INSTRUCTIONS FOR THE TASK
What is needed here is an exact copy of every record below.

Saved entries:
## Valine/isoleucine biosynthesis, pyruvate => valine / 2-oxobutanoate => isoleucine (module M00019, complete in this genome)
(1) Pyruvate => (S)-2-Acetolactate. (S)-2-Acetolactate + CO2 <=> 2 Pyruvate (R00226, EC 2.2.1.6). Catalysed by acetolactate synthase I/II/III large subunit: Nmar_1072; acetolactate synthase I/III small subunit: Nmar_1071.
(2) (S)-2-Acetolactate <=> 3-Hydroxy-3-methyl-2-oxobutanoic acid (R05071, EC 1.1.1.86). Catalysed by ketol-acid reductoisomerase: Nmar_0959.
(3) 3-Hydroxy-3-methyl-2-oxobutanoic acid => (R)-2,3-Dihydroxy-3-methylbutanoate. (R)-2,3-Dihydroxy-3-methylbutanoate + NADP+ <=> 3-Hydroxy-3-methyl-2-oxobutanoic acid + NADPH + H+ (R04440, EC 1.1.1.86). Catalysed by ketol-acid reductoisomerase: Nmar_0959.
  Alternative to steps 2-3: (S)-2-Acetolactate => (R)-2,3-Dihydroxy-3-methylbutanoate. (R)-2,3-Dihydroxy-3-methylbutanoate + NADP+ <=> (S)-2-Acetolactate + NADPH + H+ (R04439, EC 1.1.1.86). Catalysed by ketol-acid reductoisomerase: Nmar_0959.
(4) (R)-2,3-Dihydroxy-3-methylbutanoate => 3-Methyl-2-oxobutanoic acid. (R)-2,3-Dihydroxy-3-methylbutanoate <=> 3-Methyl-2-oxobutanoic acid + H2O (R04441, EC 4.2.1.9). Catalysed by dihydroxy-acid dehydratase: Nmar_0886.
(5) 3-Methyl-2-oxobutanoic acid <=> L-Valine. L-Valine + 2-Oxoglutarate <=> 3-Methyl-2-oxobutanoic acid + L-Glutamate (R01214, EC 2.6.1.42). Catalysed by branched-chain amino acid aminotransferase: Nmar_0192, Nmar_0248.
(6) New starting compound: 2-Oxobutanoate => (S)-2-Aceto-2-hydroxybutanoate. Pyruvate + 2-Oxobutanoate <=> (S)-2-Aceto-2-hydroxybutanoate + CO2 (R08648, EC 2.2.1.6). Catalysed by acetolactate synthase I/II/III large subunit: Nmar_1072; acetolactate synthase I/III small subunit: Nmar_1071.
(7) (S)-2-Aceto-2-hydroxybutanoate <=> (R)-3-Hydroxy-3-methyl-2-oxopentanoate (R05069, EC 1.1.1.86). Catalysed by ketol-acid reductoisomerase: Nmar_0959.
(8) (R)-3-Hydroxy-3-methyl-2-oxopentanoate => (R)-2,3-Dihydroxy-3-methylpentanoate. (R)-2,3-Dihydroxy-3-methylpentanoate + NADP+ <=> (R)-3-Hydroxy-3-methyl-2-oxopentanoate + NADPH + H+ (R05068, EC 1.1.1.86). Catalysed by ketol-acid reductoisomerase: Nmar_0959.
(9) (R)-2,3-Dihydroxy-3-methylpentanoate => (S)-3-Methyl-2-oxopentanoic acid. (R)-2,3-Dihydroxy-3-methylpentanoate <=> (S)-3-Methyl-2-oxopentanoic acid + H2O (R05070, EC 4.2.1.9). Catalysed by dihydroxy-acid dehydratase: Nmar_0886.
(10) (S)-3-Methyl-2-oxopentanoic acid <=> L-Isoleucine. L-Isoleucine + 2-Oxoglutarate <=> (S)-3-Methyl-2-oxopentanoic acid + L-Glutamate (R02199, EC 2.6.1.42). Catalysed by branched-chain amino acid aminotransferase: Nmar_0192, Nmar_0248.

PROBLEM SOLUTION
## Valine/isoleucine biosynthesis, pyruvate => valine / 2-oxobutanoate => isoleucine (module M00019, complete in this genome)
(1) Pyruvate => (S)-2-Acetolactate. (S)-2-Acetolactate + CO2 <=> 2 Pyruvate (R00226, EC 2.2.1.6). Catalysed by acetolactate synthase I/II/III large subunit: Nmar_1072; acetolactate synthase I/III small subunit: Nmar_1071.
(2) (S)-2-Acetolactate <=> 3-Hydroxy-3-methyl-2-oxobutanoic acid (R05071, EC 1.1.1.86). Catalysed by ketol-acid reductoisomerase: Nmar_0959.
(3) 3-Hydroxy-3-methyl-2-oxobutanoic acid => (R)-2,3-Dihydroxy-3-methylbutanoate. (R)-2,3-Dihydroxy-3-methylbutanoate + NADP+ <=> 3-Hydroxy-3-methyl-2-oxobutanoic acid + NADPH + H+ (R04440, EC 1.1.1.86). Catalysed by ketol-acid reductoisomerase: Nmar_0959.
  Alternative to steps 2-3: (S)-2-Acetolactate => (R)-2,3-Dihydroxy-3-methylbutanoate. (R)-2,3-Dihydroxy-3-methylbutanoate + NADP+ <=> (S)-2-Acetolactate + NADPH + H+ (R04439, EC 1.1.1.86). Catalysed by ketol-acid reductoisomerase: Nmar_0959.
(4) (R)-2,3-Dihydroxy-3-methylbutanoate => 3-Methyl-2-oxobutanoic acid. (R)-2,3-Dihydroxy-3-methylbutanoate <=> 3-Methyl-2-oxobutanoic acid + H2O (R04441, EC 4.2.1.9). Catalysed by dihydroxy-acid dehydratase: Nmar_0886.
(5) 3-Methyl-2-oxobutanoic acid <=> L-Valine. L-Valine + 2-Oxoglutarate <=> 3-Methyl-2-oxobutanoic acid + L-Glutamate (R01214, EC 2.6.1.42). Catalysed by branched-chain amino acid aminotransferase: Nmar_0192, Nmar_0248.
(6) New starting compound: 2-Oxobutanoate => (S)-2-Aceto-2-hydroxybutanoate. Pyruvate + 2-Oxobutanoate <=> (S)-2-Aceto-2-hydroxybutanoate + CO2 (R08648, EC 2.2.1.6). Catalysed by acetolactate synthase I/II/III large subunit: Nmar_1072; acetolactate synthase I/III small subunit: Nmar_1071.
(7) (S)-2-Aceto-2-hydroxybutanoate <=> (R)-3-Hydroxy-3-methyl-2-oxopentanoate (R05069, EC 1.1.1.86). Catalysed by ketol-acid reductoisomerase: Nmar_0959.
(8) (R)-3-Hydroxy-3-methyl-2-oxopentanoate => (R)-2,3-Dihydroxy-3-methylpentanoate. (R)-2,3-Dihydroxy-3-methylpentanoate + NADP+ <=> (R)-3-Hydroxy-3-methyl-2-oxopentanoate + NADPH + H+ (R05068, EC 1.1.1.86). Catalysed by ketol-acid reductoisomerase: Nmar_0959.
(9) (R)-2,3-Dihydroxy-3-methylpentanoate => (S)-3-Methyl-2-oxopentanoic acid. (R)-2,3-Dihydroxy-3-methylpentanoate <=> (S)-3-Methyl-2-oxopentanoic acid + H2O (R05070, EC 4.2.1.9). Catalysed by dihydroxy-acid dehydratase: Nmar_0886.
(10) (S)-3-Methyl-2-oxopentanoic acid <=> L-Isoleucine. L-Isoleucine + 2-Oxoglutarate <=> (S)-3-Methyl-2-oxopentanoic acid + L-Glutamate (R02199, EC 2.6.1.42). Catalysed by branched-chain amino acid aminotransferase: Nmar_0192, Nmar_0248.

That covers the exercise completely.